### Task to carry out
In the records below, find the line that contains "[Reaction sequence 6]" and the line that contains "[Reaction sequence 7]". Set down exactly those lines and every line between them, and nothing more.

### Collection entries
A KEGG organism pathway
Organism: Sphingomonas aerolata (Prokaryotes > Bacteria > Alphaproteobacteria > Sphingomonas)

[Reaction sequence 1]
(1) ADP => dADP. dADP + Thioredoxin disulfide + H2O <=> Thioredoxin + ADP (R02017, EC 1.17.4.1). Catalysed by ribonucleoside-diphosphate reductase alpha chain: NEF64_16345; ribonucleoside-diphosphate reductase beta chain: NEF64_16415.
(2) dADP <=> dATP. ATP + dADP <=> ADP + dATP (R01137, EC 2.7.4.6). Catalysed by nucleoside-diphosphate kinase: ndk (NEF64_10160).
(3) New starting compound: GDP => dGDP. dGDP + Thioredoxin disulfide + H2O <=> GDP + Thioredoxin (R02019, EC 1.17.4.1). Catalysed by ribonucleoside-diphosphate reductase alpha chain: NEF64_16345; ribonucleoside-diphosphate reductase beta chain: NEF64_16415.
(4) dGDP <=> dGTP. ATP + dGDP <=> ADP + dGTP (R01857, EC 2.7.4.6). Catalysed by nucleoside-diphosphate kinase: ndk.
(5) New starting compound: CDP => dCDP. dCDP + Thioredoxin disulfide + H2O <=> Thioredoxin + CDP (R02024, EC 1.17.4.1). Catalysed by ribonucleoside-diphosphate reductase alpha chain: NEF64_16345; ribonucleoside-diphosphate reductase beta chain: NEF64_16415.
(6) dCDP <=> dCTP. ATP + dCDP <=> ADP + dCTP (R02326, EC 2.7.4.6). Catalysed by nucleoside-diphosphate kinase: ndk.
(7) New starting compound: UDP <=> dUDP. dUDP + Thioredoxin disulfide + H2O <=> Thioredoxin + UDP (R02018, EC 1.17.4.1). Catalysed by ribonucleoside-diphosphate reductase alpha chain: NEF64_16345; ribonucleoside-diphosphate reductase beta chain: NEF64_16415.
(8) dUDP <=> dUTP. ATP + dUDP <=> ADP + dUTP (R02331, EC 2.7.4.6). Catalysed by nucleoside-diphosphate kinase: ndk.

[Reaction sequence 2]
(1) UDP <=> dUDP. Reaction R02018 (NEF64_16345, NEF64_16415), as in step 7 of reaction sequence 1.
(2) dUDP <=> dUTP. Reaction R02331 (ndk), as in step 8 of reaction sequence 1.
(3) dUTP => dUMP. dUTP + H2O <=> dUMP + Diphosphate (R02100, EC 3.6.1.23). Catalysed by dUTP diphosphatase: dut (NEF64_07330).
(4) dUMP => dTMP. dUMP + 5,10-Methylenetetrahydrofolate <=> Dihydrofolate + dTMP (R02101, EC 2.1.1.45). Catalysed by thymidylate synthase: NEF64_15320.
(5) dTMP => dTDP. ATP + dTMP <=> ADP + dTDP (R02094, EC 2.7.4.9). Catalysed by dTMP kinase: tmk (NEF64_19185).
(6) dTDP <=> dTTP. ATP + dTDP <=> ADP + dTTP (R02093, EC 2.7.4.6). Catalysed by nucleoside-diphosphate kinase: ndk.

[Reaction sequence 3]
(1) IMP => Xanthosine 5'-phosphate. IMP + NAD+ + H2O <=> Xanthosine 5'-phosphate + NADH + H+ (R01130, EC 1.1.1.205). Catalysed by IMP dehydrogenase: guaB (NEF64_10115).
(2) Xanthosine 5'-phosphate => GMP. ATP + Xanthosine 5'-phosphate + Ammonia <=> AMP + Diphosphate + GMP (R01230, EC 6.3.5.2). Catalysed by GMP synthase (glutamine-hydrolysing): guaA (NEF64_06755). Alternatively: ATP + Xanthosine 5'-phosphate + L-Glutamine + H2O <=> AMP + Diphosphate + GMP + L-Glutamate (R01231, EC 6.3.5.2). Catalysed by GMP synthase (glutamine-hydrolysing): guaA.
(3) GMP <=> GDP. ATP + GMP <=> ADP + GDP (R00332, EC 2.7.4.8). Catalysed by guanylate kinase: gmk (NEF64_18070).
(4) GDP <=> GTP. ATP + GDP <=> ADP + GTP (R00330, EC 2.7.4.6). Catalysed by nucleoside-diphosphate kinase: ndk.

[Reaction sequence 4]
(1) UMP <=> UDP. ATP + UMP <=> ADP + UDP (R00158, EC 2.7.4.22). Catalysed by uridylate kinase: pyrH (NEF64_12560).
(2) UDP <=> UTP. ATP + UDP <=> ADP + UTP (R00156, EC 2.7.4.6). Catalysed by nucleoside-diphosphate kinase: ndk.
(3) UTP => CTP. ATP + UTP + Ammonia <=> ADP + Orthophosphate + CTP (R00571, EC 6.3.4.2). Catalysed by CTP synthase: NEF64_12640. Alternatively: ATP + UTP + L-Glutamine + H2O <=> ADP + Orthophosphate + CTP + L-Glutamate (R00573, EC 6.3.4.2). Catalysed by CTP synthase: NEF64_12640.
(4) CTP <=> CDP. ATP + CDP <=> ADP + CTP (R00570, EC 2.7.4.6). Catalysed by nucleoside-diphosphate kinase: ndk.

[Reaction sequence 5]
(1) AMP => IMP. Reaction R00181. No gene of this genome is placed on this step.
(2) IMP => Inosine. IMP + H2O <=> Inosine + Orthophosphate (R01126, EC 3.1.3.5). Catalysed by 5'/3'-nucleotidase: surE (NEF64_07975).
(3) From the substrate of step 1: AMP => Adenosine. AMP + H2O <=> Adenosine + Orthophosphate (R00183, EC 3.1.3.5). Catalysed by 5'/3'-nucleotidase: surE.
(4) Adenosine => Inosine. Adenosine + H2O <=> Inosine + Ammonia (R01560, EC 3.5.4.4). Catalysed by purine-nucleoside/S-methyl-5'-thioadenosine phosphorylase / adenosine deaminase: pgeF (NEF64_02865).
(5) Inosine <=> Hypoxanthine. Inosine + Orthophosphate <=> Hypoxanthine + alpha-D-Ribose 1-phosphate (R01863, EC 2.4.2.1). Catalysed by purine-nucleoside/S-methyl-5'-thioadenosine phosphorylase / adenosine deaminase: pgeF.
(6) Hypoxanthine => Xanthine. Hypoxanthine + NAD+ + H2O <=> Xanthine + NADH + H+ (R01768, EC 1.17.1.4). Catalysed by xanthine dehydrogenase YagR molybdenum-binding subunit: NEF64_08040, NEF64_08165, NEF64_08485, NEF64_08495, NEF64_09570, NEF64_15760, NEF64_15765; xanthine dehydrogenase YagS FAD-binding subunit: NEF64_08045, NEF64_08160, NEF64_08500, NEF64_09575, NEF64_15755; xanthine dehydrogenase YagT iron-sulfur-binding subunit: paoA (NEF64_08050), paoA (NEF64_08155), paoA (NEF64_08505), NEF64_09580, NEF64_15750.
(7) Xanthine => Urate. Xanthine + NAD+ + H2O <=> Urate + NADH + H+ (R02103, EC 1.17.1.4). Catalysed by xanthine dehydrogenase YagR molybdenum-binding subunit: NEF64_08040, NEF64_08165, NEF64_08485, NEF64_08495, NEF64_09570, NEF64_15760, NEF64_15765; xanthine dehydrogenase YagS FAD-binding subunit: NEF64_08045, NEF64_08160, NEF64_08500, NEF64_09575, NEF64_15755; xanthine dehydrogenase YagT iron-sulfur-binding subunit: paoA, NEF64_09580, NEF64_15750.

[Reaction sequence 6]
(1) IMP => N6-(1,2-Dicarboxyethyl)-AMP. GTP + IMP + L-Aspartate <=> GDP + Orthophosphate + N6-(1,2-Dicarboxyethyl)-AMP (R01135, EC 6.3.4.4). Catalysed by adenylosuccinate synthase: NEF64_03840.
(2) N6-(1,2-Dicarboxyethyl)-AMP => AMP. N6-(1,2-Dicarboxyethyl)-AMP <=> Fumarate + AMP (R01083, EC 4.3.2.2). Catalysed by adenylosuccinate lyase: purB (NEF64_14915).
(3) AMP <=> ADP. ATP + AMP <=> 2 ADP (R00127, EC 2.7.4.3). Catalysed by adenylate kinase: NEF64_06715.
(4) ADP <=> ATP. ATP + NDP <=> ADP + Nucleoside triphosphate (R00331, EC 2.7.4.6). Catalysed by nucleoside-diphosphate kinase: ndk.

[Reaction sequence 7]
(1) GMP => Guanosine. GMP + H2O <=> Guanosine + Orthophosphate (R01227, EC 3.1.3.5). Catalysed by 5'/3'-nucleotidase: surE.
(2) Guanosine <=> Guanine. Guanosine + Orthophosphate <=> Guanine + alpha-D-Ribose 1-phosphate (R02147, EC 2.4.2.1). Catalysed by purine-nucleoside/S-methyl-5'-thioadenosine phosphorylase / adenosine deaminase: pgeF.
(3) Guanine => Xanthine. Reaction R01676. No gene of this genome is placed on this step.
(4) Xanthine => Urate. Reaction R02103 (NEF64_08040, NEF64_08165, NEF64_08485, NEF64_08495, NEF64_09570, NEF64_15760, NEF64_15765, NEF64_08045, NEF64_08160, NEF64_08500, NEF64_09575, NEF64_15755, paoA, NEF64_09580, NEF64_15750), as in step 7 of reaction sequence 5.

[Further reactions]
* AMP => Adenine. AMP + H2O <=> Adenine + D-Ribose 5-phosphate (R00182, EC 3.2.2.4). Catalysed by AMP nucleosidase: NEF64_12005.
* Adenine => Hypoxanthine. Adenine + H2O <=> Hypoxanthine + Ammonia (R01244, EC 3.5.4.2). Catalysed by adenine deaminase: NEF64_17835.
* dGTP => Deoxyguanosine. dGTP + H2O <=> Deoxyguanosine + Triphosphate (R01856, EC 3.1.5.1). Catalysed by dGTPase: NEF64_14570.
* dGMP => Deoxyguanosine. dGMP + H2O <=> Deoxyguanosine + Orthophosphate (R01968, EC 3.1.3.5). Catalysed by 5'/3'-nucleotidase: surE.
* dGMP <=> dGDP. ATP + dGMP <=> ADP + dGDP (R02090, EC 2.7.4.8). Catalysed by guanylate kinase: gmk.
* UMP => Uridine. UMP + H2O <=> Uridine + Orthophosphate (R00963, EC 3.1.3.5). Catalysed by 5'/3'-nucleotidase: surE.
* CMP => Cytidine. CMP + H2O <=> Cytidine + Orthophosphate (R00511, EC 3.1.3.5). Catalysed by 5'/3'-nucleotidase: surE.
* CMP <=> CDP. ATP + CMP <=> ADP + CDP (R00512, EC 2.7.4.25). Catalysed by CMP/dCMP kinase: cmk (NEF64_04720).
* Cytidine => Uridine. Cytidine + H2O <=> Uridine + Ammonia (R01878, EC 3.5.4.5). Catalysed by cytidine deaminase: NEF64_06890.
* dUMP => dUDP. ATP + dUMP <=> ADP + dUDP (R02098, EC 2.7.4.9). Catalysed by dTMP kinase: tmk.
* dUMP => Deoxyuridine. dUMP + H2O <=> Deoxyuridine + Orthophosphate (R02102, EC 3.1.3.5). Catalysed by 5'/3'-nucleotidase: surE.
* Deoxyuridine => dUMP. ATP + Deoxyuridine <=> ADP + dUMP (R02099, EC 2.7.1.21). Catalysed by thymidine kinase: NEF64_15230.
* dCMP => Deoxycytidine. dCMP + H2O <=> Deoxycytidine + Orthophosphate (R01664, EC 3.1.3.5). Catalysed by 5'/3'-nucleotidase: surE.
* dCMP <=> dCDP. ATP + dCMP <=> ADP + dCDP (R01665, EC 2.7.4.25). Catalysed by CMP/dCMP kinase: cmk.
* Deoxycytidine => Deoxyuridine. Deoxycytidine + H2O <=> Deoxyuridine + Ammonia (R02485, EC 3.5.4.5). Catalysed by cytidine deaminase: NEF64_06890.
* dCTP => dUTP. dCTP + H2O <=> dUTP + Ammonia (R02325, EC 3.5.4.13). Catalysed by dCTP deaminase: dcd (NEF64_06880).
* dTMP => Thymidine. dTMP + H2O <=> Thymidine + Orthophosphate (R01569, EC 3.1.3.5). Catalysed by 5'/3'-nucleotidase: surE.
* Thymidine => dTMP. ATP + Thymidine <=> ADP + dTMP (R01567, EC 2.7.1.21). Catalysed by thymidine kinase: NEF64_15230.
* dTTP => dTMP. dTTP + H2O <=> dTMP + Diphosphate (R11323, EC 3.6.1.9, 3.6.1.-). Catalysed by nucleoside triphosphate diphosphatase: mazG (NEF64_10290); nucleoside triphosphate pyrophosphatase: NEF64_01350, NEF64_17515.
* Adenosine <=> Adenine. Adenosine + Orthophosphate <=> Adenine + alpha-D-Ribose 1-phosphate (R01561, EC 2.4.2.1). Catalysed by purine-nucleoside/S-methyl-5'-thioadenosine phosphorylase / adenosine deaminase: pgeF.
* Xanthosine 5'-phosphate => Xanthosine. Xanthosine 5'-phosphate + H2O <=> Xanthosine + Orthophosphate (R02719, EC 3.1.3.5). Catalysed by 5'/3'-nucleotidase: surE.
* ATP => AMP. ATP + H2O <=> AMP + Diphosphate (R00087, EC 3.6.1.9). Catalysed by nucleoside triphosphate diphosphatase: mazG.
* GTP => GMP. GTP + H2O <=> GMP + Diphosphate (R00426, EC 3.6.1.9). Catalysed by nucleoside triphosphate diphosphatase: mazG.
* UTP => UMP. UTP + H2O <=> UMP + Diphosphate (R00662, EC 3.6.1.9, 3.6.1.-). Catalysed by nucleoside triphosphate diphosphatase: mazG; nucleoside triphosphate pyrophosphatase: NEF64_01350, NEF64_17515.
* CTP => CMP. CTP + H2O <=> CMP + Diphosphate (R00515, EC 3.6.1.9, 3.6.1.-). Catalysed by nucleoside triphosphate diphosphatase: mazG; nucleoside triphosphate pyrophosphatase: NEF64_01350, NEF64_17515.
* XTP => Xanthosine 5'-phosphate. XTP + H2O <=> Xanthosine 5'-phosphate + Diphosphate (R02720, EC 3.6.1.66). Catalysed by XTP/dITP diphosphohydrolase: rdgB (NEF64_14970).
* dIDP <=> dITP. ATP + dIDP <=> ADP + dITP (R03530, EC 2.7.4.6). Catalysed by nucleoside-diphosphate kinase: ndk.
* dITP => 2'-Deoxyinosine 5'-phosphate. dITP + H2O <=> 2'-Deoxyinosine 5'-phosphate + Diphosphate (R03531, EC 3.6.1.66). Catalysed by XTP/dITP diphosphohydrolase: rdgB.
* 2'-Deoxyinosine 5'-phosphate => Deoxyinosine. 2'-Deoxyinosine 5'-phosphate + H2O <=> Deoxyinosine + Orthophosphate (R12958, EC 3.1.3.5). Catalysed by 5'/3'-nucleotidase: surE.
* IDP <=> ITP. ATP + IDP <=> ADP + ITP (R00722, EC 2.7.4.6). Catalysed by nucleoside-diphosphate kinase: ndk.
* dAMP <=> dADP. ATP + dAMP <=> ADP + dADP (R01547, EC 2.7.4.3). Catalysed by adenylate kinase: NEF64_06715.
* dAMP => Deoxyadenosine. dAMP + H2O <=> Deoxyadenosine + Orthophosphate (R02088, EC 3.1.3.5). Catalysed by 5'/3'-nucleotidase: surE.

Name of this pathway: Nucleotide metabolism - Sphingomonas aerolata
KEGG pathway saer01232
Class: Pathway map

[Modules complete in this genome]
* Adenine ribonucleotide biosynthesis, IMP => ADP,ATP (M00049)
* Guanine ribonucleotide biosynthesis, IMP => GDP,GTP (M00050)
* Pyrimidine ribonucleotide biosynthesis, UMP => UDP/UTP,CDP/CTP (M00052)
* Deoxyribonucleotide biosynthesis, ADP/GDP/CDP/UDP => dATP/dGTP/dCTP/dUTP (M00053)
* Pyrimidine deoxyribonucleotide biosynthesis, UDP => dTTP (M00938)
* Adenine ribonucleotide degradation, AMP => Urate (M00958)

### Task result
[Reaction sequence 6]
(1) IMP => N6-(1,2-Dicarboxyethyl)-AMP. GTP + IMP + L-Aspartate <=> GDP + Orthophosphate + N6-(1,2-Dicarboxyethyl)-AMP (R01135, EC 6.3.4.4). Catalysed by adenylosuccinate synthase: NEF64_03840.
(2) N6-(1,2-Dicarboxyethyl)-AMP => AMP. N6-(1,2-Dicarboxyethyl)-AMP <=> Fumarate + AMP (R01083, EC 4.3.2.2). Catalysed by adenylosuccinate lyase: purB (NEF64_14915).
(3) AMP <=> ADP. ATP + AMP <=> 2 ADP (R00127, EC 2.7.4.3). Catalysed by adenylate kinase: NEF64_06715.
(4) ADP <=> ATP. ATP + NDP <=> ADP + Nucleoside triphosphate (R00331, EC 2.7.4.6). Catalysed by nucleoside-diphosphate kinase: ndk.

[Reaction sequence 7]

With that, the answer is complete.